━━ SOURCE RECORDS ━━

Guanine ribonucleotide biosynthesis, IMP => GDP,GTP (module M00050, complete in this genome):
(1) IMP => Xanthosine 5'-phosphate. IMP + NAD+ + H2O <=> Xanthosine 5'-phosphate + NADH + H+ (R01130, EC 1.1.1.205). Catalysed by IMP dehydrogenase: B649_08155.
(2) Xanthosine 5'-phosphate => GMP. ATP + Xanthosine 5'-phosphate + Ammonia <=> AMP + Diphosphate + GMP (R01230, EC 6.3.5.2). Catalysed by GMP synthase (glutamine-hydrolysing): guaA (B649_01495). Alternatively: ATP + Xanthosine 5'-phosphate + L-Glutamine + H2O <=> AMP + Diphosphate + GMP + L-Glutamate (R01231, EC 6.3.5.2). Catalysed by GMP synthase (glutamine-hydrolysing): guaA.
(3) GMP <=> GDP. ATP + GMP <=> ADP + GDP (R00332, EC 2.7.4.8). Catalysed by guanylate kinase: B649_01040.
(4) GDP <=> GTP. ATP + GDP <=> ADP + GTP (R00330, EC 2.7.4.6). Catalysed by nucleoside-diphosphate kinase: B649_10190.

Pyrimidine ribonucleotide biosynthesis, UMP => UDP/UTP,CDP/CTP (module M00052, complete in this genome):
(1) UMP <=> UDP. ATP + UMP <=> ADP + UDP (R00158, EC 2.7.4.22). Catalysed by uridylate kinase: pyrH (B649_08875).
(2) UDP <=> UTP. ATP + UDP <=> ADP + UTP (R00156, EC 2.7.4.6). Catalysed by nucleoside-diphosphate kinase: B649_10190.
(3) UTP => CTP. ATP + UTP + Ammonia <=> ADP + Orthophosphate + CTP (R00571, EC 6.3.4.2). Catalysed by CTP synthase: pyrG (B649_11645). Alternatively: ATP + UTP + L-Glutamine + H2O <=> ADP + Orthophosphate + CTP + L-Glutamate (R00573, EC 6.3.4.2). Catalysed by CTP synthase: pyrG.
(4) CTP <=> CDP. ATP + CDP <=> ADP + CTP (R00570, EC 2.7.4.6). Catalysed by nucleoside-diphosphate kinase: B649_10190.

Adenine ribonucleotide biosynthesis, IMP => ADP,ATP (module M00049, complete in this genome):
(1) IMP => N6-(1,2-Dicarboxyethyl)-AMP. GTP + IMP + L-Aspartate <=> GDP + Orthophosphate + N6-(1,2-Dicarboxyethyl)-AMP (R01135, EC 6.3.4.4). Catalysed by adenylosuccinate synthase: B649_11155.
(2) N6-(1,2-Dicarboxyethyl)-AMP => AMP. N6-(1,2-Dicarboxyethyl)-AMP <=> Fumarate + AMP (R01083, EC 4.3.2.2). Catalysed by adenylosuccinate lyase: B649_11785.
(3) AMP <=> ADP. ATP + AMP <=> 2 ADP (R00127, EC 2.7.4.3). Catalysed by adenylate kinase: B649_05560, adk (B649_05565).
(4) ADP <=> ATP. ATP + NDP <=> ADP + Nucleoside triphosphate (R00331, EC 2.7.4.6). Catalysed by nucleoside-diphosphate kinase: B649_10190.

Pyrimidine deoxyribonucleotide biosynthesis, UDP => dTTP (module M00938, partly present):
(1) UDP <=> dUDP. Reaction R02018 (B649_11780, B649_11750), as in step 7 of module M00053.
(2) dUDP <=> dUTP. Reaction R02331 (B649_10190), as in step 8 of module M00053.
(3) dUTP => dUMP. Reaction R02100. No gene of this genome is placed on this step.
(4) dUMP => dTMP. 5,10-Methylenetetrahydrofolate + dUMP + NADPH + H+ <=> Tetrahydrofolate + dTMP + NADP+ (R06613, EC 2.1.1.148). Catalysed by thymidylate synthase (FAD): B649_00490.
(5) dTMP => dTDP. ATP + dTMP <=> ADP + dTDP (R02094, EC 2.7.4.9). Catalysed by dTMP kinase: B649_06385.
(6) dTDP <=> dTTP. ATP + dTDP <=> ADP + dTTP (R02093, EC 2.7.4.6). Catalysed by nucleoside-diphosphate kinase: B649_10190.

Adenine ribonucleotide degradation, AMP => Urate (module M00958, partly present):
(1) AMP => IMP. Reaction R00181. No gene of this genome is placed on this step.
(2) IMP => Inosine. IMP + H2O <=> Inosine + Orthophosphate (R01126, EC 3.1.3.5). Catalysed by 5'-nucleotidase: B649_06955; 5'/3'-nucleotidase: B649_02785.
(3) From the substrate of step 1: AMP => Adenosine. AMP + H2O <=> Adenosine + Orthophosphate (R00183, EC 3.1.3.5). Catalysed by 5'-nucleotidase: B649_06955; 5'/3'-nucleotidase: B649_02785.
(4) Adenosine => Inosine. Adenosine + H2O <=> Inosine + Ammonia (R01560, EC 3.5.4.4). Catalysed by purine-nucleoside/S-methyl-5'-thioadenosine phosphorylase / adenosine deaminase: B649_09135.
(5) Inosine <=> Hypoxanthine. Inosine + Orthophosphate <=> Hypoxanthine + alpha-D-Ribose 1-phosphate (R01863, EC 2.4.2.1). Catalysed by purine-nucleoside/S-methyl-5'-thioadenosine phosphorylase / adenosine deaminase: B649_09135; purine/pyrimidine-nucleoside phosphorylase: B649_00875.
(6) Hypoxanthine => Xanthine. Reaction R01768 or R01769. No gene of this genome is placed on this step.
(7) Xanthine => Urate. Reaction R02103 or R02107. No gene of this genome is placed on this step.

Guanine ribonucleotide degradation, GMP => Urate (module M00959, partly present):
(1) GMP => Guanosine. GMP + H2O <=> Guanosine + Orthophosphate (R01227, EC 3.1.3.5). Catalysed by 5'-nucleotidase: B649_06955; 5'/3'-nucleotidase: B649_02785.
(2) Guanosine <=> Guanine. Guanosine + Orthophosphate <=> Guanine + alpha-D-Ribose 1-phosphate (R02147, EC 2.4.2.1). Catalysed by purine-nucleoside/S-methyl-5'-thioadenosine phosphorylase / adenosine deaminase: B649_09135; purine/pyrimidine-nucleoside phosphorylase: B649_00875.
(3) Guanine => Xanthine. Guanine + H2O <=> Xanthine + Ammonia (R01676, EC 3.5.4.3). Catalysed by guanine deaminase: B649_11385.
(4) Xanthine => Urate. Reaction R02103 or R02107. No gene of this genome is placed on this step.

Further reactions:
Adenine <=> AMP. AMP + Diphosphate <=> Adenine + 5-Phospho-alpha-D-ribose 1-diphosphate (R00190, EC 2.4.2.7). Catalysed by adenine phosphoribosyltransferase: B649_07235.
dGTP => Deoxyguanosine. dGTP + H2O <=> Deoxyguanosine + Triphosphate (R01856, EC 3.1.5.1). Catalysed by dGTPase: B649_00275.
dGMP => Deoxyguanosine. dGMP + H2O <=> Deoxyguanosine + Orthophosphate (R01968, EC 3.1.3.5). Catalysed by 5'-nucleotidase: B649_06955; 5'/3'-nucleotidase: B649_02785.
Guanine => GMP. GMP + Diphosphate <=> Guanine + 5-Phospho-alpha-D-ribose 1-diphosphate (R01229, EC 2.4.2.22). Catalysed by xanthine phosphoribosyltransferase: B649_10175.
dGMP <=> dGDP. ATP + dGMP <=> ADP + dGDP (R02090, EC 2.7.4.8). Catalysed by guanylate kinase: B649_01040.
Uracil => UMP. UMP + Diphosphate <=> Uracil + 5-Phospho-alpha-D-ribose 1-diphosphate (R00966, EC 2.4.2.9). Catalysed by uracil phosphoribosyltransferase: B649_00865.
UMP => Uridine. UMP + H2O <=> Uridine + Orthophosphate (R00963, EC 3.1.3.5). Catalysed by 5'-nucleotidase: B649_06955; 5'/3'-nucleotidase: B649_02785.
Uridine <=> Uracil. Uridine + Orthophosphate <=> Uracil + alpha-D-Ribose 1-phosphate (R01876, EC 2.4.2.2). Catalysed by purine/pyrimidine-nucleoside phosphorylase: B649_00875.
CMP => Cytidine. CMP + H2O <=> Cytidine + Orthophosphate (R00511, EC 3.1.3.5). Catalysed by 5'-nucleotidase: B649_06955; 5'/3'-nucleotidase: B649_02785.
Cytidine <=> Cytosine. Cytidine + Orthophosphate <=> Cytosine + alpha-D-Ribose 1-phosphate (R02296, EC 2.4.2.2). Catalysed by purine/pyrimidine-nucleoside phosphorylase: B649_00875.
dUMP => dUDP. ATP + dUMP <=> ADP + dUDP (R02098, EC 2.7.4.9). Catalysed by dTMP kinase: B649_06385.
dUMP => Deoxyuridine. dUMP + H2O <=> Deoxyuridine + Orthophosphate (R02102, EC 3.1.3.5). Catalysed by 5'-nucleotidase: B649_06955; 5'/3'-nucleotidase: B649_02785.
dCMP => Deoxycytidine. dCMP + H2O <=> Deoxycytidine + Orthophosphate (R01664, EC 3.1.3.5). Catalysed by 5'-nucleotidase: B649_06955; 5'/3'-nucleotidase: B649_02785.
dCTP => dUTP. dCTP + H2O <=> dUTP + Ammonia (R02325, EC 3.5.4.13). Catalysed by dCTP deaminase: B649_11230.
dTMP => Thymidine. dTMP + H2O <=> Thymidine + Orthophosphate (R01569, EC 3.1.3.5). Catalysed by 5'-nucleotidase: B649_06955; 5'/3'-nucleotidase: B649_02785.
Thymidine <=> Thymine. Thymidine + Orthophosphate <=> Thymine + 2-Deoxy-D-ribose 1-phosphate (R01570, EC 2.4.2.2). Catalysed by purine/pyrimidine-nucleoside phosphorylase: B649_00875.
dTTP => dTMP. dTTP + H2O <=> dTMP + Diphosphate (R11323, EC 3.6.1.-). Catalysed by nucleoside triphosphate pyrophosphatase: B649_10510.
Adenosine <=> Adenine. Adenosine + Orthophosphate <=> Adenine + alpha-D-Ribose 1-phosphate (R01561, EC 2.4.2.1). Catalysed by purine-nucleoside/S-methyl-5'-thioadenosine phosphorylase / adenosine deaminase: B649_09135; purine/pyrimidine-nucleoside phosphorylase: B649_00875.
Xanthine => Xanthosine 5'-phosphate. Xanthosine 5'-phosphate + Diphosphate <=> Xanthine + 5-Phospho-alpha-D-ribose 1-diphosphate (R02142, EC 2.4.2.22). Catalysed by xanthine phosphoribosyltransferase: B649_10175.
Xanthosine 5'-phosphate => Xanthosine. Xanthosine 5'-phosphate + H2O <=> Xanthosine + Orthophosphate (R02719, EC 3.1.3.5). Catalysed by 5'-nucleotidase: B649_06955; 5'/3'-nucleotidase: B649_02785.
Xanthosine <=> Xanthine. Xanthosine + Orthophosphate <=> Xanthine + alpha-D-Ribose 1-phosphate (R02297, EC 2.4.2.1). Catalysed by purine/pyrimidine-nucleoside phosphorylase: B649_00875.
ATP => dATP. ATP + Formate <=> dATP + CO2 + H2O (R11634, EC 1.1.98.6). Catalysed by ribonucleoside-triphosphate reductase (formate): B649_06225.
GTP => dGTP. GTP + Formate <=> dGTP + CO2 + H2O (R11633, EC 1.1.98.6). Catalysed by ribonucleoside-triphosphate reductase (formate): B649_06225.
UTP => UMP. UTP + H2O <=> UMP + Diphosphate (R00662, EC 3.6.1.-). Catalysed by nucleoside triphosphate pyrophosphatase: B649_10510; UTP pyrophosphatase: B649_02620.
UTP => dUTP. UTP + Formate <=> dUTP + CO2 + H2O (R11635, EC 1.1.98.6). Catalysed by ribonucleoside-triphosphate reductase (formate): B649_06225.
CTP => CMP. CTP + H2O <=> CMP + Diphosphate (R00515, EC 3.6.1.-). Catalysed by nucleoside triphosphate pyrophosphatase: B649_10510.
CTP => dCTP. CTP + Formate <=> dCTP + CO2 + H2O (R11636, EC 1.1.98.6). Catalysed by ribonucleoside-triphosphate reductase (formate): B649_06225.
XTP => Xanthosine 5'-phosphate. XTP + H2O <=> Xanthosine 5'-phosphate + Diphosphate (R02720, EC 3.6.1.66). Catalysed by XTP/dITP diphosphohydrolase: B649_11175.
dIDP <=> dITP. ATP + dIDP <=> ADP + dITP (R03530, EC 2.7.4.6). Catalysed by nucleoside-diphosphate kinase: B649_10190.
dITP => 2'-Deoxyinosine 5'-phosphate. dITP + H2O <=> 2'-Deoxyinosine 5'-phosphate + Diphosphate (R03531, EC 3.6.1.66). Catalysed by XTP/dITP diphosphohydrolase: B649_11175.
2'-Deoxyinosine 5'-phosphate => Deoxyinosine. 2'-Deoxyinosine 5'-phosphate + H2O <=> Deoxyinosine + Orthophosphate (R12958, EC 3.1.3.5). Catalysed by 5'-nucleotidase: B649_06955; 5'/3'-nucleotidase: B649_02785.
IDP <=> ITP. ATP + IDP <=> ADP + ITP (R00722, EC 2.7.4.6). Catalysed by nucleoside-diphosphate kinase: B649_10190.
dAMP <=> dADP. ATP + dAMP <=> ADP + dADP (R01547, EC 2.7.4.3). Catalysed by adenylate kinase: B649_05560, adk.
dAMP => Deoxyadenosine. dAMP + H2O <=> Deoxyadenosine + Orthophosphate (R02088, EC 3.1.3.5). Catalysed by 5'-nucleotidase: B649_06955; 5'/3'-nucleotidase: B649_02785.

━━━

[DESCRIPTION OF THE TASK]
Every line from the top of the material above through the line holding "(1) IMP => Xanthosine" should be reproduced word for word, and nothing beyond it.

[RESULT]
Guanine ribonucleotide biosynthesis, IMP => GDP,GTP (module M00050, complete in this genome):
(1) IMP => Xanthosine 5'-phosphate. IMP + NAD+ + H2O <=> Xanthosine 5'-phosphate + NADH + H+ (R01130, EC 1.1.1.205). Catalysed by IMP dehydrogenase: B649_08155.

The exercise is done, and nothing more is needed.